Думгар посмотрел на герцога странным взглядом, в котором, не будь это непроницаемый кассарийский дворецкий, можно было бы угадать затаенную печаль.

— Хороший вопрос, милорд. Очень хороший вопрос. Сам Генсен ищет ответ на него все это время.

* * *

Не стесняйся, я знаю, что ты есть!

Кто-то же мне прибил галоши к полу

Михаил Жванецкий

Лорд Саразин выпрямился перед огромным зеркалом и вгляделся в собственное лицо так пристально, как вглядывался бы в лицо незнакомца, про которого ему сказали, что от него зависит ни много ни мало его жизнь. Тот, в зеркале, несомненно, очень устал. Может, даже переутомился. Лорд Саразин настоятельно рекомендовал бы ему неделю-другую беззаботного отдыха и хорошего лекаря в придачу. Глаза у того, кого он так пристально разглядывал, глубоко запали, вокруг них залегли мрачные тени, а из этих синеватых провалов пугающе сверкало невыносимо ярким, каким-то черным огнем. Щеки ввалились, нос заострился, подбородок как-то выпятился вперед, скулы выделились, зубы — он покачал пальцем нижний левый клык и вздохнул — расшатались… Почему-то у них всегда расшатываются зубы и клоками вылезают волосы. Хорошо еще, этот сам лысоват и, к тому же, очень коротко стрижется, так что по нему не чересчур заметно, что с ним происходит. Хотя грех жаловаться, это тело отлично подготовлено к самым тяжелым испытаниям и сопротивляется разрушению значительно дольше и удачнее других. Со своей стороны, он делал все от него зависящее, чтобы этому телу помочь: не перегружал его без нужды, не посещал чаще необходимого, а порой даже преступно реже. По этой причине он контролировал далеко не все детали, но понимал, что должен выбирать — или тотальный контроль и постоянное присутствие, но скорая и ужасная смерть оболочки; или регулярные, но нечастые «вторжения», которые несколько ограничивают степень его влияния на происходящее, однако сохраняют оболочку в более-менее пристойном виде до нужного момента. К сожалению, это тело было сложнее заменить каким-нибудь другим, и потому он берег и щадил его, поступаясь зачастую собственными интересами. Вот и теперь стоило бы поучаствовать во встрече с королем Ройгеноном, однако он сегодня и без того достаточно долго истязал эту оболочку своими насущными делами. Но тут уж нельзя было откладывать дальше, склеп следовало посетить еще несколько дней назад, а он все оттягивал и оттягивал поездку, желая, чтобы тело поднабралось сил. Он, конечно, подпитывает его из своего источника, но эта энергия разрушительна для жалкого смертного: давая одной рукой неодолимую силу, другой он отнимает жизнь, и потому сейчас вынужден уйти…

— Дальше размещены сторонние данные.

Organism: Homo sapiens
Source: RegNetwork

Targets (1):
- TRADD (TNFRSF1A associated via death domain)

Regulator: CNTRL (centriolin)
Organism: Homo sapiens
Source: miEAA, miRTarBase mature

microRNAs (22):
- hsa-miR-3622a-3p
- hsa-miR-6771-3p
- hsa-miR-4768-3p
- hsa-miR-4433a-3p
- hsa-miR-548c-3p
- hsa-miR-1324
- hsa-miR-3675-3p
- hsa-miR-342-5p
- hsa-miR-3622b-3p
- hsa-miR-7162-3p
- hsa-miR-4786-5p
- hsa-miR-6849-3p
- hsa-miR-16-5p
- hsa-miR-544b
- hsa-miR-4684-5p
- hsa-miR-4524b-3p
- hsa-miR-3664-3p
- hsa-miR-3934-3p
- hsa-miR-193b-3p
- hsa-miR-6765-3p
- hsa-miR-4293
- hsa-miR-5583-3p

microRNA set: ELP3
GO term: proteasome regulatory particle assembly
Species: Homo sapiens
Database: Gene Ontology annotations
Description: The aggregation, arrangement and bonding together of a mature, active proteasome regulatory particle complex.
Identifier: GO:0070682
Synonyms: proteasome regulatory complex assembly
Parent terms: is a proteasome assembly
Aspect: biological process
Evidence codes: IBA biological aspect of ancestor; IDA direct assay; IEA electronic annotation; IMP mutant phenotype

Genes annotated directly (3):
- PSMD5 (proteasome 26S subunit, non-ATPase 5): involved in, IDA PMID:19490896
- PSMD10 (proteasome 26S subunit, non-ATPase 10): involved in, IMP PMID:19490896
- PSMD9 (proteasome 26S subunit, non-ATPase 9): involved in, IMP PMID:19490896; IEA; IBA
# utilization of carbon source: decreased rate (glucose)

Organism: Saccharomyces cerevisiae S288C
Source: Saccharomyces Genome Database phenotype annotations

Genes whose perturbation gives this phenotype (84):
- MET18 (Met18p): null, systematic mutation set PMID:24721214
- MET28 (Met28p): null, systematic mutation set PMID:24721214
- SFP1 (zinc-coordinating transcription factor SFP1): null, systematic mutation set PMID:24721214
- SSN2 (Ssn2p): null, systematic mutation set PMID:24721214
- BNA3 (kynurenine--oxoglutarate transaminase): null, systematic mutation set PMID:24721214
- BER1 (Ber1p): null, systematic mutation set PMID:24721214
- CSE2 (Cse2p): null, systematic mutation set PMID:24721214
- PMT3 (dolichyl-phosphate-mannose-protein mannosyltransferase PMT3): null, systematic mutation set PMID:24721214
- MCT1: null, systematic mutation set PMID:24721214
- PEP5 (tethering complex subunit PEP5): null, systematic mutation set PMID:24721214
- VMA8 (H(+)-transporting V1 sector ATPase subunit D): null, systematic mutation set PMID:24721214
- ADH5 (alcohol dehydrogenase ADH5): null, systematic mutation set PMID:24721214
- SEC22 (SNAP receptor SEC22): null, systematic mutation set PMID:24721214
- UBX6 (Ubx6p): null, systematic mutation set PMID:24721214
- URA5 (orotate phosphoribosyltransferase URA5): null, systematic mutation set PMID:24721214
- BUR2 (Bur2p): null, systematic mutation set PMID:24721214
- YDJ1 (type I HSP40 co-chaperone YDJ1): null, systematic mutation set PMID:24721214
- MAL33 (transcription factor MAL33): null, systematic mutation set PMID:24721214
- YOL131W (uncharacterized protein): null, systematic mutation set PMID:24721214
- MDM35 (Mdm35p): null, systematic mutation set PMID:24721214
- UGO1 (mitofusin complex protein UGO1): null, systematic mutation set PMID:24721214
- UBP3 (mRNA-binding ubiquitin-specific protease UBP3): null, systematic mutation set PMID:24721214
- VPH2 (Vph2p): null, systematic mutation set PMID:24721214
- ANP1 (Anp1p): null, systematic mutation set PMID:24721214
- PEA2 (Pea2p): null, systematic mutation set PMID:24721214
- MET14 (adenylyl-sulfate kinase): null, systematic mutation set PMID:24721214
- TEC1 (Tec1p): null, systematic mutation set PMID:24721214
- YLR296W (uncharacterized protein): null, systematic mutation set PMID:24721214
- DAP1 (Dap1p): null, systematic mutation set PMID:24721214
- KRE6 (beta-glucan synthesis-associated protein KRE6): null, systematic mutation set PMID:24721214
- YDR442W: null, systematic mutation set PMID:24721214
- RXT2 (Rxt2p): null, systematic mutation set PMID:24721214
- FTR1 (high-affinity iron permease FTR1): null, systematic mutation set PMID:24721214
- SCO1 (Cu-binding protein SCO1): null, systematic mutation set PMID:24721214
- MIT1 (Mit1p): null, systematic mutation set PMID:24721214
- TSA2 (thioredoxin peroxidase TSA2): null, systematic mutation set PMID:24721214
- PET123 (mitochondrial 37S ribosomal protein mS26 PET123): null, systematic mutation set PMID:24721214
- NST1 (Nst1p): null, systematic mutation set PMID:24721214
- TDA4 (Tda4p): null, systematic mutation set PMID:24721214
- SIT4 (type 2A-related serine/threonine-protein phosphatase SIT4): null, systematic mutation set PMID:24721214
- GCV3 (glycine decarboxylase subunit H): null, systematic mutation set PMID:24721214
- TPD3 (protein phosphatase 2A structural subunit TPD3): null, systematic mutation set PMID:24721214
- YJL120W: null, systematic mutation set PMID:24721214
- VMA2 (H(+)-transporting V1 sector ATPase subunit B): null, systematic mutation set PMID:24721214
- SLM4 (Slm4p): null, systematic mutation set PMID:24721214
- MRPL11 (mitochondrial 54S ribosomal protein uL10m MRPL11): null, systematic mutation set PMID:24721214
- MRPS16 (mitochondrial 37S ribosomal protein bS16m MRPS16): null, systematic mutation set PMID:24721214
- HFL1 (Hfl1p): null, systematic mutation set PMID:24721214
- BUL1 (ubiquitin-ubiquitin ligase BUL1): null, systematic mutation set PMID:24721214
- ALD6 (aldehyde dehydrogenase (NADP(+)) ALD6): null, systematic mutation set PMID:24721214
- NPT1 (nicotinate phosphoribosyltransferase): null, systematic mutation set PMID:24721214
- ADK2 (adenylate kinase ADK2): null, systematic mutation set PMID:24721214
- YAF9 (YEATS domain-containing protein YAF9): null, systematic mutation set PMID:24721214
- ATP10 (Atp10p): null, systematic mutation set PMID:24721214
- ACO2 (aconitate hydratase ACO2): null, systematic mutation set PMID:24721214
- MND2 (Mnd2p): null, systematic mutation set PMID:24721214
- ARO2 (bifunctional chorismate synthase/riboflavin reductase): null, systematic mutation set PMID:24721214
- RTT101 (cullin RTT101): null, systematic mutation set PMID:24721214
- SPO73 (Spo73p): null, systematic mutation set PMID:24721214
- VPS45 (Vps45p): null, systematic mutation set PMID:24721214
- BRE5 (Bre5p): null, systematic mutation set PMID:24721214
- ARA1 (D-arabinose 1-dehydrogenase (NAD(P)(+)) ARA1): null, systematic mutation set PMID:24721214
- SNF2 (SWI/SNF catalytic subunit SNF2): null, systematic mutation set PMID:24721214
- DAN1 (Dan1p): null, systematic mutation set PMID:24721214
- ATP11 (Atp11p): null, systematic mutation set PMID:24721214
- HTA1 (histone H2A): null, systematic mutation set PMID:24721214
- REG1 (protein phosphatase regulator REG1): null, systematic mutation set PMID:24721214
- CDC73 (Cdc73p): null, systematic mutation set PMID:24721214
- SKI2 (SKI complex RNA helicase subunit SKI2): null, systematic mutation set PMID:24721214
- YJR114W: null, systematic mutation set PMID:24721214
- TFB5 (TFIIH complex subunit TFB5): null, systematic mutation set PMID:24721214
- GSC2 (1,3-beta-glucan synthase GSC2): null, systematic mutation set PMID:24721214
- YMC2 (organic acid transporter): null, systematic mutation set PMID:24721214
- CGI121 (Cgi121p): null, systematic mutation set PMID:24721214
- HRQ1 (ATP-dependent 3'-5' DNA helicase): null, systematic mutation set PMID:24721214
- BAS1 (Bas1p): null, systematic mutation set PMID:24721214
- YKR032W (uncharacterized protein): null, systematic mutation set PMID:24721214
- ZUO1 (zuotin): null, systematic mutation set PMID:24721214
- HXK2 (hexokinase 2): null, classical genetics, slower rate of glucose utilization in the null mutant relative to wt PMID:38697344
- SRB2 (Srb2p): null, systematic mutation set PMID:24721214
- IFA38 (ketoreductase): null, systematic mutation set PMID:24721214
- RTG2 (Rtg2p): null, systematic mutation set PMID:24721214
- GRR1 (SCF ubiquitin ligase complex subunit GRR1): null, systematic mutation set PMID:24721214
- AIM22 (putative lipoate--protein ligase): null, systematic mutation set PMID:24721214

Parent terms: is a utilization of carbon source: decreased rate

Лорд Саразин выпрямился перед огромным зеркалом и вгляделся в собственное лицо так пристально, как вглядывался бы в лицо незнакомца, про которого ему сказали, что от него зависит ни много ни мало его жизнь. Командор рыцарей Тотиса всегда полагал себя проницательным человеком и недурным физиономистом, но то, что он видел, раздражало его своей непроницаемостью. Он не мог «прочитать» того, кто насмешливо глядел на него из серебристого сумрака, не мог угадать, что у него на уме, а — главное и самое страшное — нисколько не мог отождествить его с собою.

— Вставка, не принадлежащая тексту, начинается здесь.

Set: abnormal hippocampus granule cell layer
Species: Mus musculus (genes given as human orthologs)
Database: Harmonizome dataset MPO Gene-Phenotype Associations
Link: http://www.informatics.jax.org/searches/Phat.cgi?id=MP:0008285
Set type: phenotype
Association: gene-phenotype associations from phenotyping studies of knockout mice
Measurement: association by various assays depending on phenotype

Genes (7):
NEUROD1, RELN, AGT, ZBTB18, APC2, PSAP, CDK5R1
Set: psmd10
Species: Homo sapiens
Database: Harmonizome dataset GeneRIF Biological Term Annotations
Description: proteasome (prosome, macropain) 26S subunit, non-ATPase, 10. This gene encodes a subunit of the PA700/19S complex, which is the regulatory component of the 26S proteasome. The 26S proteosome complex is required for ubiquitin-dependent protein degradation. This protein is a non-ATPase subunit that may be involved in protein-protein interactions. Aberrant expression of this gene may paly a role in tumorigenesis. Two transcripts encoding different isoforms have been described. Pseudogenes have been identified on chromosomes 3 and 20.[provided by RefSeq, Mar 2011] (NCBI Entrez Gene Database, 5716)
Set type: biological term
Association: gene-biological term associations from literature-supported statements describing functions of genes
Measurement: association by literature curation

Genes (5):
- ASF1B (anti-silencing function 1B histone chaperone)
- MIR214 (microRNA 214)
- MIR605 (microRNA 605)
- PSMD10 (proteasome 26S subunit, non-ATPase 10)
- TP53 (tumor protein p53)
ZBTB7B (zinc finger and BTB domain containing 7B)
Homo sapiens, ChEA3 tissue library, upper GI

Content: genes co-expressed with the factor in samples of this tissue

Co-expressed genes (300):
EVPL, NIBAN2, PKP3, SACK1G, CRYBG2, RAPGEFL1, TTC22, TGM1, SPTBN2, NCCRP1, DUOX1, PTK6, TRIM29, MAB21L4, SOWAHB, EPHA2, OTOP3, CLTB, LYNX1, EPS8L2, MINK1, PROM2, AHNAK2, RHCG, SLURP1,
NECTIN1, ALDH3A1, TENT5B, CA12, CYSRT1, C6orf132, NLRX1, GNA15, BICD2, RNF225, SFN, UGT1A5, AQP3, LAD1, MAP3K6, SLC6A1, ADAM15, TTLL12, PKP1, HR, ZBTB7C, JUP, ESRRA, SBNO2, PLEKHM1,
SACK1H, PPL, A2ML1, PGLYRP3, SDC1, UGT1A4, ARHGAP27, GRN, KLK8, NBEAL2, GLTP, CES2, FAT2, GJB6, CRYBG1, PLEKHG6, CDC42BPG, C15orf62, IL1RN, VSIG10L, SBF1, ADH7, PGD, EPHA1, ATP6V0CP1,
ITPKC, CELSR2, SEMA4B, CLUH, KRT33A, ARHGEF4, FOSL2, S100A16, MICALL1, KRT16P1, SLC7A1, GJB2, RP11-757O6.6, ALS2CL, DNAJC5, CTSD, DUOXA1, LIPM, PRSS27, CNOT12, PLA2G3, AKR1B10, SCNN1A, IVL, GIPC1,
TBC1D2, KRT6A, SCRIB, PLXNB1, GRAMD4, LRP10, ABLIM1, GRK6P1, DSG3, ANXA11, LSS, S100A14, ELMO3, MUC21, PCDH1, EVPLL, CEP170B, AC011513.3, RP11-927P21.4, LYPD3, DAB2IP, RP11-598D12.4, FBXW5, MPZL2, KRT13,
SEMA3F, GRHL3, KRT15, DSC3, KIF1C, CDCA4P2, SBSN, KLK11, ALOX15B, RARG, GPT2, SCAP, PLA2G4F, SPTBN5, AC079448.1, XG, SACK1B, KIAA1671, GAS2L1, TGM3, HS3ST3A1, TOM1L2, IFFO2, UGT1A7, ALDH4A1,
ESRP2, S100A9, CAPN15, KLK7, PLD2, CYP4B1, PDZK1IP1, EPHX1, CERS3, TMPRSS11D, EHF, RETSAT, UNC5B, TFCP2L1, DHCR24, SCNN1B, KIFC2, CDC42BPB, SLC35C1, RP11-434D2.10, RP11-680L20.1, NDST1, GRB7, RASAL1, DVL1,
CTC-470E21.1, IL36R, SULT2B1, RREB1, AC114812.9, BICDL2, WNK1, RP11-536L3.4, PCED1CP, TMEM184A, ITGB7, N4BP3, ADGRF4, PSD4, DOT1L, MARCKSL1P1, SLC27A4, CDKN2B, PGAM1P11, RP11-241F15.9, SREBF2, DBNL, SERPINB13, IL1R2, RP11-61D1.2,
ARHGEF5, IL20RB, SPRR1A, CLCA2, EPS8L1, CTD-2024I7.1, KRT6C, PI3, STK40, PCNX3, STIM1, RDH12, KMT2D, DSP, PLEKHA7, FKBP8, SERPINB1, LMTK2, RPL17P11, RNPEPL1, ARHGAP23, KLK13, S100A2, ZNF185, EPAS1,
ACTN4, VPS13D, NACC1, SPRR2A, KRT6B, GBP6, LGALS7B, KRT16P3, RP11-46I1.2, RP11-272L13.4, CNFN, EPN3, UBE2FP2, TIMM9P1, AQP7P2, VAV3, MZT1P1, DOCK9, ZNF219, ENDOU, SPNS2, KRT4, PLCB3, TSPO, ZBTB7A,
CKMT1B, KCNK7, PLEKHN1, FHIP1A, IPPK, ACAP3, THBD, C17orf100, CDHR1, CALML5, H2AC16, SACK1C, CIMAP2, SNX18P13, P2RY2, ARF1P2, SH3GL1, STAT3, SPRR1B, ZZEF1, CCDC71, TP53INP2, VDR, XXBAC-BPG246D15.9, LETM1,
ABCC1, SDR16C5, MAPK13, PTPRF, DIO2, ERBB2, HSPE1P26, BLTP2, RP11-241F15.3, KLK10, QSOX1, PPP1R13L, MXD1, ZNF460, RAB10, CKMT1A, RP11-1212A22.1, RNF224, BHLHE40, PLEKHG5, SQOR, TMEM154, NHERF1, GCN1, TMEM129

Тот, в зеркале, несомненно, очень устал. Может, даже переутомился. Лорд Саразин настоятельно рекомендовал бы ему неделю-другую беззаботного отдыха и хорошего лекаря в придачу. Глаза у того, кого он так пристально разглядывал, глубоко запали, вокруг них залегли мрачные тени, а из этих синеватых провалов пугающе сверкало невыносимо ярким, каким-то черным огнем. Щеки ввалились, нос заострился, подбородок как-то выпятился вперед, скулы выделились, зубы… — что-то неладное случилось и с зубами, просто он никак не мог сообразить, что именно. Но если не юлить и не тешить себя иллюзиями, а признать жуткую правду — это было вовсе не его отражение. Там в зеркале стоял кто-то другой. Не он. Не лорд Саразин, каким он знал себя предыдущие сорок восемь лет. Хуже того, он не знал еще кое-чего: например, как он очутился перед этим зеркалом, что именно в нем высматривал, что делал до того. И сколько времени снова украдено кем-то из его собственных дней. Он понятия не имел, когда провалился в это небытие, более всего пугающее отсутствием каких бы то ни было качеств. Ни болезненное, ни приятное, ни черное, ни цветное, не забытье и не сон — он просто отсутствовал, и душа его смущенно молчала, не давая никаких подсказок, а разум бился в панике.